We assume a Dirichlet prior distribution for \(\varvec{\Uptheta}\) and \(\varvec{\Upphi} = \{\varvec{\Upphi}_{{\bf 1}_{\bf z}}, \varvec{\Upphi}_{{\bf 2}_{{\bf z,w}_{\bf 1}}}, \ldots, \varvec{\Upphi}_{{\bf n}_{{\bf z,w}_{\bf 1}}}\}\) with hyperparameters α and \(\beta = \{\beta_1, \beta_2, \ldots, \beta_n\}\), respectively. We assume symmetric Dirichlet distributions with scalar parameters α and β such that \(\alpha = \sum\nolimits_{k=1}^T \frac{\alpha_k}{T}, \beta_1 = \sum\nolimits_{v=1}^V \frac{\beta_{1,v}}{V}\), and \(\beta_j = \sum\nolimits_{w_1=1}^V \sum\nolimits_{w_2=1}^V \frac{\beta_{(w_1, w_2)_j}}{V^2}\) for 1 < j ≦  N. Note the parameters \(\alpha_k, \beta_{1,v}\), and \(\beta_{(w_1, w_2)_j}\) are the components of the hyperparameters α, β ₁, and β _j , respectively, in the case of non-symmetric Dirichlet distributions. The joint probability of observations and latent topics can be obtained by marginalizing over the hidden parameters \(\Uptheta\) and \(\Upphi\). These relations are then used for inference and parameter estimation in Eqs. (1–3), where \(p({\bf z}|\alpha), p(\user2{w}_{\bf 1}|{\bf z}, \beta_1)\), and \(p(\user2{w}_{\user2{j}}|\user2{w}_{\bf 1}, \beta_j)\) resulting in the following. Note, derivation details can be found in the "Appendix" and in [8].

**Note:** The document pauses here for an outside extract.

Column: 12711_2025_1014_MOESM2_ESM.xlsx-Table_S10-Unnamed_1
Genes (1399): AACS, ABCB10, ABCC9, ABCE1, ABHD11, ABHD12, ABHD13, ABHD17B, ABR, ABRAXAS2, ACAA1, ACACA, ACBD4, ACCS, ACCSL, ACKR1, ACKR5, ACLY, ACO1, ACSF2, ACTB, ACTN1, ACTR10, ACVRL1, ADAM17, ADAMTS10, ADAMTS12, ADAMTS15, ADAMTS2, ADCY5, ADCY6, ADD1, ADGRA2, ADGRL2, ADGRL4, ADIPOQ, ADNP, ADNP2, ADSL, ADSS2, AEBP1, AFF4, AGO1, AGO4, AGPAT1, AGT, AIF1L, AIFM2, AIMP1, AIMP2, AJUBA, AK4, AKAP12, AKIRIN1, AKR1A1, AKT2, ALG14, ALG2, ALKBH1, ALKBH6, ALKBH7, AMOT, AMOTL2, AMPD2, ANGPTL2, ANKLE2, ANKRA2, ANKRD49, ANO6, ANXA2, ANXA6, AP1S1, AP1S2, AP2A2, AP4E1, APCDD1, API5, APLP1, APOE, APPL1, AR, ARF6, ARFGAP3, ARFGEF1, ARHGAP1, ARHGAP22, ARHGAP23, ARHGDIA, ARHGDIB, ARHGEF12, ARHGEF2, ARID2, ARK2N, ARL4D, ARL5A, ARL6IP4, ARL8B, ARMC8, ARMCX2, ARPC1B, ARRB2, ARRDC1, ARSA, ARSL, ASAP3, ASB3, ASNS, ASPH, ASRGL1, ASXL2, ATAD1, ATAD2B, ATE1, ATG14, ATG16L1, ATG4A, ATG5, ATMIN, ATOH8, ATP1B1, ATP6AP2, ATP6V0A2, ATP7A, ATPAF2, ATR, ATRIP, ATRN, AZI2, B4GALNT1, B9D2, BACH1, BANP, BCAP29, BCDIN3D, BEX3, BGN, BIN3, BIRC6, BLOC1S6, BLVRB, BLZF1, BMF, BMPR2, BNIP1, BNIP2, BOC, BRAF, BRAP, BRMS1L, BTBD1, BTBD19, BTF3L4, BTG1, BUB3, C11orf58, C17orf75, C1QTNF1, C3orf70, C5orf15, C5orf22, C6orf120, C7orf25, C9orf40, CAB39, CACHD1, CACUL1, CALM1, CALML4, CAMK1, CAMK2D, CAMLG, CAPNS1, CAPZA2, CARNMT1, CARS2, CASD1, CAST, CAVIN1, CAVIN3, CBLL1, CBX4, CCDC106, CCDC25, CCDC28A, CCDC69, CCDC80, CCDC90B, CCN1, CCND2, CCNT2, CCNY, CCNYL1, CCSER2, CD247, CD248, CD276, CD320, CDADC1, CDC16, CDC25B, CDC27, CDC37L1, CDC42EP5, CDK18, CDK2AP2, CDKL5, CDKN1A, CDKN2AIP, CDR2L, CEBPA, CELF1, CENPK, CEP120, CEP170B, CEP192, CERCAM, CERS2, CERS4, CFD, CFL1, CFL2, CHCHD3, CHID1, CHM, CHMP2A, CHRDL1, CHRNA1, CHST12, CHST2, CHUK, CIAO1, CIDEC, CIPC, CKB, CKS2, CLCN6, CLEC3B, CLINT1, CLIP1, CLIP3, CLMP, CLOCK, CLPX, CLTA, CMPK1, CMTR2, CNBP, CNEP1R1, CNIH4, CNN1, CNN2, CNOT10, CNOT7, CNOT8, CNPY3, CNTROB, COL14A1, COL15A1, COL16A1, COL1A1, COL3A1, COL4A2, COL5A1, COL5A2, COL5A3, COL6A1, COPS8, COPZ2, COQ2, CORO1A, CORO1B, CORO2B, COX4I2, COX6A1, COX8A, CPD, CPEB3, CPXM1, CPXM2, CRBN, CRCP, CREB3L1, CRELD2, CRLF1, CRLF3, CRLS1, CRPPA, CRTAP, CSDE1, CSF1, CSGALNACT2, CSNK1A1, CSRP1, CSRP2, CTRC, CTSL, CTSW, CTTN, CUL3, CUL5, CUTC, CYB5R3, CYBA, CYLD, CYP2S1, CYP4B1, CYP4V2, DACT1, DARS1, DBI, DBNL, DCAF10, DCAF17, DCBLD1, DCP2, DCPH1, DCPS, DDAH2, DDHD2, DDX1, DDX18, DDX20, DDX46, DENND10, DENND5B, DERL2, DGAT2, DHRS4, DHX29, DHX32, DHX36, DLD, DLG4, DMXL1, DNAAF2, DNAJA2, DNAJC27, DNAJC9, DNM1, DOK1, DPM2, DPP7, DR1, DTWD1, DTWD2, DUSP6, EBAG9, ECHDC1, ECHDC2, ECHDC3, ECM1, EDEM3, EDNRA, EFCAB14, EFCC1, EFNB1, EFR3A, EFS, EGFL8, EHD2, EIF1, EIF1AX, EIF2A, EIF2B3, EIF4A2, ELOVL1, ELOVL5, ELOVL6, ELP2, EMC3, EMC7, EMILIN1, EML2, EMP3, EMSY, ENO1, EPC1, EPHX2, EPS15, ERCC6L2, ERCC8, EREG, ERF, ERLEC1, ERRFI1, ESYT1, EVC, EXOSC7, EXOSC8, EXT1, EYA4, FAABTP, FABP4, FAH, FAM117A, FAM120A, FAM135A, FAM13B, FAM151B, FAM180B, FAM199X, FAM8A1, FAN1, FASN, FAXC, FBLN1, FBLN7, FBXL19, FBXL20, FBXL5, FBXO17, FBXO21, FBXO22, FBXO30, FBXO7, FBXW9, FCN2, FDXR, FEM1B, FEM1C, FES, FGFR1OP2, FGFRL1, FGR, FIGN, FILIP1, FKBP10, FKBP9, FMC1, FMOD, FNIP1, FOXC1, FOXP4, FPGT, FSCN1, FSD1L, FYN, FYTTD1, G3BP2, G6PD, GABPA, GALC, GALK1, GALNS, GALNT16, GALT, GAPVD1, GAS2L1, GAS6, GATD1, GCLM, GDI1, GEM, GEMIN2, GEMIN5, GEMIN8, GET1, GFOD2, GGT7, GIPC1, GIT1, GLIPR2, GLMN, GLO1, GNAI2, GNG10, GNL1, GNPAT, GNPDA2, GOLM2, GOT2, GPR108, GPR137, GPR155, GPX4, GRINA, GRK6, GRSF1, GSDMD, GSN, GSPT1, GTF2B, GTF3C3, GTPBP3, GYG1, GYG2, H2AJ, HAPSTR1, HBS1L, HCCS, HCFC2, HDAC2, HEATR6, HEBP1, HECA, HECTD1, HERPUD1, HES6, HIPK1, HK1, HLX, HMG20B, HMGCS1, HNRNPLL, HOMER1, HOOK3, HOXB2, HOXC10, HOXC8, HOXD8, HRH4, HS1BP3, HSD17B8, HSPA12A, HYI, ID2, ID3, IDE, IDH1, IER5L, IFT122, IFT172, IFT20, IGFBP4, IGSF8, IL17RA, IMMP1L, IMPDH1, INO80C, INPP1, INTS13, INTS14, IP6K2, IPO11, IPO7, IPO8, IREB2, ISLR, IST1, ITCH, ITGAV, ITGB1, ITGB5, ITIH5, ITM2C, ITPA, JCHAIN, JDP2, JMJD8, JUNB, KANK2, KANSL2, KATNAL1, KBTBD12, KCMF1, KCNAB1, KCTD11, KCTD3, KDELR3, KDM3A, KDM7A, KIF1B, KIF7, KIFBP, KLB, KLF2, KLF7, KLF9, KLHDC2, KLHL24, KLHL41, KLHL7, KMT5A, KPNA1, KPNA5, KRCC1, L1CAM, LACTB, LACTB2, LAMP2, LAPTM4A, LARS1, LASP1, LAYN, LDHB, LEMD3, LEPROTL1, LGI4, LGR4, LHPP, LINS1, LMAN1, LMAN2, LMBRD1, LMBRD2, LMF2, LMNA, LNPK, LNX2, LOXL1, LOXL2, LPCAT1, LRPPRC, LRRC2, LRRC58, LRRC66, LRSAM1, LSM14A, LSP1, LSS, LTAP1, LTN1, LUC7L2, LZTR1, LZTS2, M6PR, MAIP1, MAP1LC3B, MAP3K20, MAP4K3, MAP4K4, MAPK6, MAPK8, MAPK8IP1, MAPK9, MAPKAPK5, MAPRE1, MAPRE2, MARCHF3, MARCHF5, MARCHF7, MARCKSL1, MARK1, MARK3, MAU2, MAX, MBD2, MBNL1, MBOAT7, MBTD1, MCCC1, MCRIP1, MDFIC, MDM2, MED13, MED17, MED23, MEIS3, MEMO1, MEOX1, METAP2, METTL16, METTL26, MFAP2, MFAP3, MFF, MFN1, MFSD8, MGAT3, MGAT4A, MGMT, MGST3, MICAL1, MICU2, MIER2, MIER3, MIMS2, MINK1, MINPP1, MIOS, MKLN1, MKRN2, MLF2, MLLT10, MMADHC, MMGT1, MMP14, MMP19, MMP23B, MMP28, MOB1B, MOB4, MOCS2, MON2, MORF4L1, MOSMO, MOSPD3, MPZL1, MRAS, MROH1, MRPL11, MRPL19, MRPL3, MRPL45, MSI2, MSL2, MT-CO1, MTDH, MTHFR, MTM1, MTMR1, MTMR10, MTMR9, MTURN, MTX3, MVP, MXD1, MXD4, MXRA8, MYDGF, MYF5, MYH11, MYH14, MYH8, MYL12A, MYNN, MYO1C, MYO9B, MYOC, MYOT, MYPN, N4BP1, NAA15, NAA16, NAA30, NAA35, NAA50, NAB2, NADSYN1, NAF1, NCKAP1, NCOA3, NDE1, NDN, NDOR1, NDRG1, NDUFS1, NEB, NEK7, NFKB2, NFKBIE, NFYB, NHLRC2, NID2, NIF3L1, NIP7, NIPSNAP2, NLK, NMD3, NME1, NMNAT1, NOC3L, NOL10, NOP53, NPR1, NPTN, NQO2, NR2C1, NR2C2, NR4A1, NSD2, NSUN3, NT5DC3, NUDT12, NUDT21, NUDT22, OAF, OBI1, OCEL1, OCIAD2, OCRL, OGA, OIP5, OLA1, OLFM2, OLFML2A, OLFML2B, OLFML3, OPA1, OPTN, ORAI2, ORAI3, ORC3, ORMDL3, OSBPL1A, OSBPL5, OSBPL9, OSGIN2, OSTM1, OTUD3, OTUD5, P2RY1, P3H1, P3H3, P3H4, PACSIN2, PAFAH1B1, PAFAH1B3, PAK2, PALM, PARG, PATL1, PBDC1, PBRM1, PC, PCBD1, PCDHGA4, PCMT1, PCMTD1, PCNP, PCOLCE, PCYOX1L, PDE12, PDE4D, PDE9A, PDGFRL, PDIA4, PDIA6, PDIK1L, PDLIM3, PDLIM5, PDPK1, PDPR, PDS5B, PEF1, PELI2, PENK, PEPD, PEX11A, PEX13, PEX2, PEX6, PEX7, PFKL, PFKM, PFKP, PGAM1, PGAP3, PGD, PGGHG, PHACTR1, PHC3, PHF10, PHF19, PHKA1, PHKB, PHLDA1, PHLDA2, PHTF2, PIAS2, PIAS4, PIDD1, PIEZO1, PIGA, PIGC, PIGN, PIGW, PIK3C3, PIK3R4, PIM3, PIP4P1, PJA1, PKIA, PKIG, PKN2, PLAAT3, PLAT, PLAUR, PLCB3, PLCD3, PLD2, PLEKHO1, PLIN1, PLK3, PLOD3, PLP2, PLPBP, PLVAP, PLXDC1, PLXNA3, PMAIP1, PNRC1, POFUT4, POLD1, POLD2, POLDIP3, POLR2M, POLR3A, PON3, PPARD, PPARG, PPFIBP1, PPIB, PPM1A, PPM1L, PPP1CB, PPP1CC, PPP1R15B, PPP1R18, PPP1R3E, PPP1R9B, PPP2CA, PPP2R2A, PPP2R5E, PPP3CB, PPP6C, PRAM1, PRDX1, PRDX4, PRELID1, PRKAA1, PRKAA2, PRKAR2B, PRKCE, PRKCSH, PRMT3, PROM1, PRPSAP1, PRR5, PRR5L, PRRX2, PRXL2A, PRXL2C, PSAT1, PSEN1, PSMA4, PSMA6, PSMD7, PTBP2, PTCD3, PTGES, PTGR1, PTP4A2, PTPN3, PTPN4, PTPRCAP, PTPRS, PTRH1, PTTG1IP, PUM1, PUM2, PYCR1, PYGL, PYGO1, PYM1, QDPR, QKI, QTMAN, R3HDM1, RAB10, RAB11FIP5, RAB18, RAB3GAP1, RAB43, RAB6A, RAB7A, RABEP2, RANBP6, RANBP9, RAP1GDS1, RAP2C, RARG, RARRES2, RARS1, RB1, RBAK, RBBP9, RBCK1, RBM48, RBM5, RBMX, RBPMS, RBPMS2, RC3H2, RCE1, RCHY1, RCN2, RCOR3, RDH14, RDX, RECQL5, REEP4, REEP5, RELL1, REPS1, RETSAT, RFX2, RGMA, RGS16, RGS19, RGS4, RHBDD2, RHEB, RHOB, RHOT1, RIC8B, RICTOR, RILPL2, RIOK3, RLIM, RMP64, RNF11, RNF111, RNF13, RNF139, RNF14, RNF141, RNF144A, RNF146, RNF170, RNF181, RNF7, RNGTT, RNH1, RNMT, RNPEP, RORA, RPL3, RPP30, RPRD1A, RPRD2, RPRM, RPS6KA3, RPS6KC1, RPUSD4, RRAGC, RRBP1, RSBN1, RSU1, RUFY3, RUSF1, RWDD4, RXYLT1, RYK, S100A1, S100A10, S100A11, S100A6, S1PR2, SAR1B, SARAF, SBNO1, SCAMP1, SCD, SCRN2, SCRN3, SCYL3, SDC3, SDR16C5, SEC11C, SEC22A, SEC61A1, SEC61B, SECISBP2, SEL1L, SELENOT, SENP2, SENP8, SEPHS1, SEPSECS, SEPTIN2, SERHL2, SERINC3, SERPINH1, SETD5, SFRP1, SFRP2, SFXN3, SGPP1, SGSH, SH3BP2, SH3GL1, SH3GLB1, SH3GLB2, SHC1, SHKBP1, SHOC2, SHPRH, SIAH1, SIGMAR1, SIM1, SIX4, SIX5, SKP1, SLAIN2, SLC11A2, SLC12A2, SLC12A7, SLC1A5, SLC22A17, SLC25A17, SLC25A22, SLC25A3, SLC26A11, SLC33A2, SLC35A5, SLC35D1, SLC35E2B, SLC35F5, SLC35G1, SLC35H1, SLC37A3, SLC38A10, SLC38A2, SLC38A9, SLC39A13, SLC39A14, SLC39A7, SLC46A1, SLC49A3, SLC4A2, SLC7A2, SLC9A6, SLIT3, SLMAP, SLN, SMAD6, SMG1, SMNDC1, SMO, SMPD2, SNAI2, SND1, SNED1, SNX14, SNX15, SNX33, SOCS3, SOD3, SON, SORL1, SOS1, SP3, SPAG9, SPARC, SPCS2, SPINDOC, SPIRE1, SPOUT1, SPPL2A, SPPL3, SPRTN, SPRY3, SPRYD3, SPSB1, SPTAN1, SRC, SRPRB, SRPX, SRSF9, SSC5D, SSR1, SSR3, ST3GAL4, ST7L, STAM, STAMBP, STAT6, STAU1, STEAP3, STK16, STK17A, STK26, STRADB, STRIP2, STRN3, STT3B, STYX, SUCLA2, SUDS3, SULT1A3, SUPT4H1, SUV39H2, SYDE1, SYNRG, SYPL1, TAB2, TADA1, TAF5, TAF9B, TAGLN, TALDO1, TAPT1, TBL1XR1, TCAF1, TCAIM, TCEA2, TCIM, TCTA, TDG, TEAD1, TEFM, TERB1, TEX10, TFB2M, TFE3, TGFB2, TGFBI, TGM2, THAP12, THUMPD3, THY1, TIA1, TIAL1, TIMP1, TINAGL1, TIPRL, TKFC, TKT, TLCD4, TLE3, TLK2, TLN1, TLNRD1, TM2D2, TM2D3, TM9SF2, TMA16, TMCO1, TMED10, TMED3, TMED7, TMEM106A, TMEM106B, TMEM106C, TMEM126B, TMEM128, TMEM131, TMEM134, TMEM168, TMEM170B, TMEM181, TMEM182, TMEM185A, TMEM203, TMEM205, TMEM209, TMEM33, TMEM38B, TMEM39B, TMEM41A, TMEM41B, TMEM45A, TMEM53, TMEM59, TMEM64, TMEM87A, TMSB10, TMX1, TMX3, TMX4, TNFAIP3, TNFSF12, TNK2, TNKS, TNKS2, TNPO1, TNS3, TOMM20, TOMM70, TOPBP1, TOR1AIP1, TPP2, TPPP3, TRAF6, TRAK2, TRAM2, TRAPPC13, TRAPPC8, TRIM23, TRIM47, TRIM62, TRMT10C, TRMT1L, TRMT5, TRMT6, TRPV2, TSEN34, TSLIG3A, TSNAX, TSPAN15, TSPAN3, TSPAN31, TSPO, TTBK2, TTC17, TTC33, TUSC1, TUT4, TXNDC15, TXNDC5, TYSND1, UBE2A, UBE2B, UBE2D3, UBE2G2, UBE2V1, UBE3A, UBE3D, UBLCP1, UBR1, UBR2, UBXN2A, UCHL5, UCP2, UGGT1, UGP2, UHMK1, UNC119, UPRT, UQCRC2, URI1, USP25, USP37, USP38, USP47, USPL1, UTP15, VASN, VAT1, VAV2, VCL, VCPIP1, VEZF1, VIM, VPS13D, VPS16, VPS26C, VPS29, VPS36, VPS37A, VPS50, VSTM4, VTA1, WAC, WBP1, WBP2, WDCP, WDFY2, WDR36, WDR44, WDR47, WDR7, WDR77, WDR82, WFS1, WNT5B, WSB2, WTAP, WWP1, XIAP, XPC, XPNPEP3, XRN1, XYLT2, YARS2, YIPF4, YIPF5, YIPF6, YPEL5, YWHAQ, ZBTB6, ZC3H7A, ZCCHC8, ZDHHC17, ZDHHC4, ZFAND5, ZFP36, ZFTA, ZFYVE21, ZFYVE9, ZKSCAN8, ZMAT3, ZMPSTE24, ZMYM6, ZMYND11, ZMYND8, ZNF106, ZNF12, ZNF140, ZNF185, ZNF189, ZNF207, ZNF213, ZNF236, ZNF24, ZNF248, ZNF318, ZNF32, ZNF326, ZNF362, ZNF507, ZNF532, ZNF576, ZNF583, ZNF596, ZNF639, ZRANB1, ZW10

$$ \begin{aligned} p({\bf z}|\alpha) &= \prod_{m=1}^M \frac{B(n_m + \alpha)}{B(\alpha)} \nonumber \\ &\quad \text{where } n_m = \{ n_m^k\}_{k=1}^T \end{aligned} $$

(4)

$$ \begin{aligned} p(\user2{w}_{\bf 1}|{\bf z},\beta_1) &= \prod_{k=1}^T \frac{B(n_k + \beta_1)}{B(\beta_1)} \nonumber \\ &\quad\text{where } n_k = \{ n_k^t\}_{t=1}^V \end{aligned} $$

(5)

and for 1 < j ≤ n  

$$ \begin{aligned}p(\user2{w}_{\user2{j}}|\user2{w}_{\bf 1}, {\bf z},\beta_j) &= \prod_{k=1}^T \frac{B(n_{k_j^{\prime}} + \beta_j)}{B(\beta_j)} \nonumber\\ &\quad\text{where } n_{k_j^{\prime}} = \{n_{k_j^{\prime}}^{(t_1,t_2)_j}\}_{t_1=1,t_2=1}^{V,V} \end{aligned} $$

(6)

3.4 Inference and parameter estimation

Like LDA, the optimal estimation of model parameters is intractable. The model parameters are derived based on the MCMC approach of Gibbs sampling [14]. The model parameters can then be estimated by solving the following relationship (Fig. 2).

$$ \begin{aligned} p(z_i = k|{\bf z}_{-i},{\bf q},\alpha,\beta)& \propto (n_{m,-i}^k + \alpha) \cdot \frac{n_{k,-i}^t + \beta_1}{\sum_{t=1}^V n_{k,-i}^t + \beta_1} \cdot \nonumber \\ &\quad \prod_{j=2}^n \frac{n_{k,-i}^{(t_1, t_2)_j} + \beta_j}{\sum_{t_1=1}^V \sum_{t_2=1}^V n_{k,-i}^{(t_1, t_2)_j} + \beta_j} \end{aligned} $$

(7)

where \(n_{x}^{(y)} = n_{x,-i}^{(y)} + 1 \) if x = x _i and y = y _i and \( n_{x}^{(y)} = n_{x,-i}^{(y)} \) in other cases.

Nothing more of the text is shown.